通常、気づかいと聞いてイメージするのは、「お客様」に対しての気づかいである。しかしANAでは、気づかいが「社内」に浸透していることが特徴だという。理由はシンプルで、社員同士の気づかいが、お客様への気づかいの「土台」となるためだ。つまり「仲間を気づかわない人は、お客様も気づかえない」ということである。たとえば笑顔で接客しているCAが、裏方の調理室に入ったとたん、大きな声で、汚い言葉づかいで後輩に接していたとしたら、お客様からの信頼感は損なわれてしまうだろう。
また、気づかいは安全性の向上にも有用である。ある機長は副操縦士に対して、些細なことでも、何でも言ってくれるような人間関係を「気づかい」によって構築するという。副操縦士が機長の判断を過信せずに、疑問を投げかけることが安全性の向上につながるからである。また、ベテラン整備士は「伝えたいことが伝わる人間関係にするために気づかいは必要」と述べる。安全運航を達成するためには、仲間に伝えたいことが伝わらなければならず、そのためには相手の状況を考えた上で伝えることが重要だからだ。
人は、他人のためと思って行うことに対して、つい見返りを期待してしまうものである。しかし誰が見ていなくとも行う気づかいこそが、本当に大切なものである。それをANAでは「相手に気づかれようとする気づかいは、銀」「相手に気づかれない気づかいは、金」と表現している。自分の行った気づかいを相手に気づいてもらって感謝されれば嬉しい。しかし相手に気づいてもらえなくとも、自分の気づかいで相手が普通に時を過ごすことができれば、よしと考える。このような心意気で全員が気づかいをすると、とても過ごしやすい環境が生まれるのだ。
「気づかれない気づかいを積み重ねていくことは、きっと自分の将来に、そしてまわりの仲間たちの将来にとってプラスになる」。このように考えるところに気づかいの本質がある。
ANAの社員が安全の他に重要視しているものに「定時運航」がある。時間を守らない航空会社はいざというときに絶対に選ばれない。これは人にも当てはまり、ここ一番で「大切な仕事を頼もう」と思ってもらえるのは、時間を守る人である。どんな仕事であっても、時間・約束を守る行為はすべての人間関係・信頼の「土台」となる。そしてそのために重要になってくるのが、事前の準備だ。
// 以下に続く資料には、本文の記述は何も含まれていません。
One subsystem of SRR9274816.asm1 (Gibbons-Lab/2021_microbiome_course_data), a genome-scale metabolic model of an organism or community that the file does not name: 5 reactions and 3 genes.
The model file names no subsystems; reactions are grouped by the subsystem or pathway that their identifiers have in BiGG, VMH, KEGG or MetaCyc.

reaction | equation | compartment | EC | gene rule | PMID
D-arabinitol transport in via proton symporter | D-Arabitol [extracellular space] + H+ [extracellular space] -> D-Arabitol [cytosol] + H+ [cytosol] | several | - | k141_15_60 | -
D-arabitol dehydrogenase | D-Arabitol + NAD+ <-> H+ + NADH + D-Xylulose | cytosol | 1.1.1.11 | - | -
Arabinose reductase | L-Arabinose + H+ + NADPH -> L Arabinitol + NADP+ | cytosol | 1.1.1.2, 1.1.1.21 | k141_29_177 or k141_45_18 | -
Ribitol transport in via proton symporter | H+ [extracellular space] + Ribitol [extracellular space] -> H+ [cytosol] + Ribitol [cytosol] | several | - | k141_15_60 | -
Ribitol dehydrogenase | NAD+ + Ribitol <-> H+ + NADH + D-Ribulose | cytosol | 1.1.1.56 | - | -

Genes: k141_15_60, k141_29_177, k141_45_18

Subsystem: Pentose and glucuronate interconversions
sucrose degradation V (sucrose alpha-glucosidase) in Phycisphaera mikurensis
Subsystem of Phycisphaera-mikurensis (paromita98/RECONSTRUCTION-OF-GENOME-SCALE-METABOLIC-MODEL), a genome-scale metabolic model of Phycisphaera mikurensis. It holds 11 reactions and 3 genes.

reaction | equation | compartment | EC | gene rule | PMID
rxn00575_c0: sucrose glucohydrolase | H2O + Sucrose → D-Glucose + D-Fructose | cytosol | 3.2.1.26, 3.2.1.48 | NC_017080_1_1105385_1106281 | -
rxn00627_c0: ATP:D-fructose 1-phosphotransferase | ATP + D-Fructose → H+ + ADP + D-fructose-1-phosphate | cytosol | 2.7.1.3 | - | -
rxn01870_c0: D-Fructose 1-phosphate D-glyceraldehyde-3-phosphate-lyase | D-fructose-1-phosphate ⇌ Glycerone-phosphate + D-Glyceraldehyde | cytosol | 4.1.2.13, 4.1.2.7 | NC_017080_1_3485669_3484695 | -
rxn00747_c0: D-glyceraldehyde-3-phosphate aldose-ketose-isomerase | Glyceraldehyde3-phosphate ⇌ Glycerone-phosphate | cytosol | 5.3.1.1 | NC_017080_1_574546_573803 | -
rxn00786_c0: D-fructose-1,6-bisphosphate D-glyceraldehyde-3-phosphate-lyase (glycerone-phosphate-forming) | D-fructose-1,6-bisphosphate ⇌ Glycerone-phosphate + Glyceraldehyde3-phosphate | cytosol | 4.1.2.13, 4.1.2.7 | NC_017080_1_3485669_3484695 | -
rxn01334_c0: Sedoheptulose 1,7-bisphosphate D-glyceraldehyde-3-phosphate-lyase | Sedoheptulose 1,7-bisphosphate ⇌ Glycerone-phosphate + D-Erythrose4-phosphate | cytosol | 4.1.2.13, 4.1.2.7 | NC_017080_1_3485669_3484695 | -
rxn15116_c0: beta-D-fructose-1,6-bisphosphate D-glyceraldehyde-3-phosphate-lyase (glycerone-phosphate-forming) | 1,6-di-O-phosphonato-beta-D-fructofuranose ⇌ Glycerone-phosphate + Glyceraldehyde3-phosphate | cytosol | 4.1.2.13, 4.1.2.7 | NC_017080_1_3485669_3484695 | -
rxn00780_c0: ATP:D-glyceraldehyde 3-phosphotransferase | ATP + D-Glyceraldehyde → H+ + ADP + Glyceraldehyde3-phosphate | cytosol | 2.7.1.28 | - | -
rxn02703_c0: ATP:sedoheptulose 1-phosphotransferase | ATP + Volemulose → ADP + Sedoheptulose 1-phosphate | cytosol | 2.7.1.3 | - | -
rxn15069_c0: sucrose alpha-glucohydrolase | H2O + Sucrose → ALPHA-D-GLUCOSE + FRUCTOSE | cytosol | 3.2.1.26, 3.2.1.48 | NC_017080_1_1105385_1106281 | -
rxn15430_c0: ATP:sedoheptulose 1-phosphotransferase | ATP + beta-D-Sedoheptulose → ADP + Sedoheptulose 1-phosphate | cytosol | 2.7.1.3 | - | -

Genes: NC_017080_1_1105385_1106281, NC_017080_1_574546_573803, NC_017080_1_3485669_3484695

ANAの整備士のあいだでは「段取り八分」という言葉が浸透している。段取り八分とは本番の成否の8割はその前の準備段階で決まるということだ。限られた時間の中で最高のパフォーマンスを発揮するために、整備士たちは事前の情報入手や部品・工具・マニュアルの準備、そして作業同士の意思疎通を欠かさない。また本番では予期せぬことが度々起こり得るため、常に想定通りに行かない場合のことまで考えて「100%の準備」ではなく「120%の準備」をしておくことが大切だという。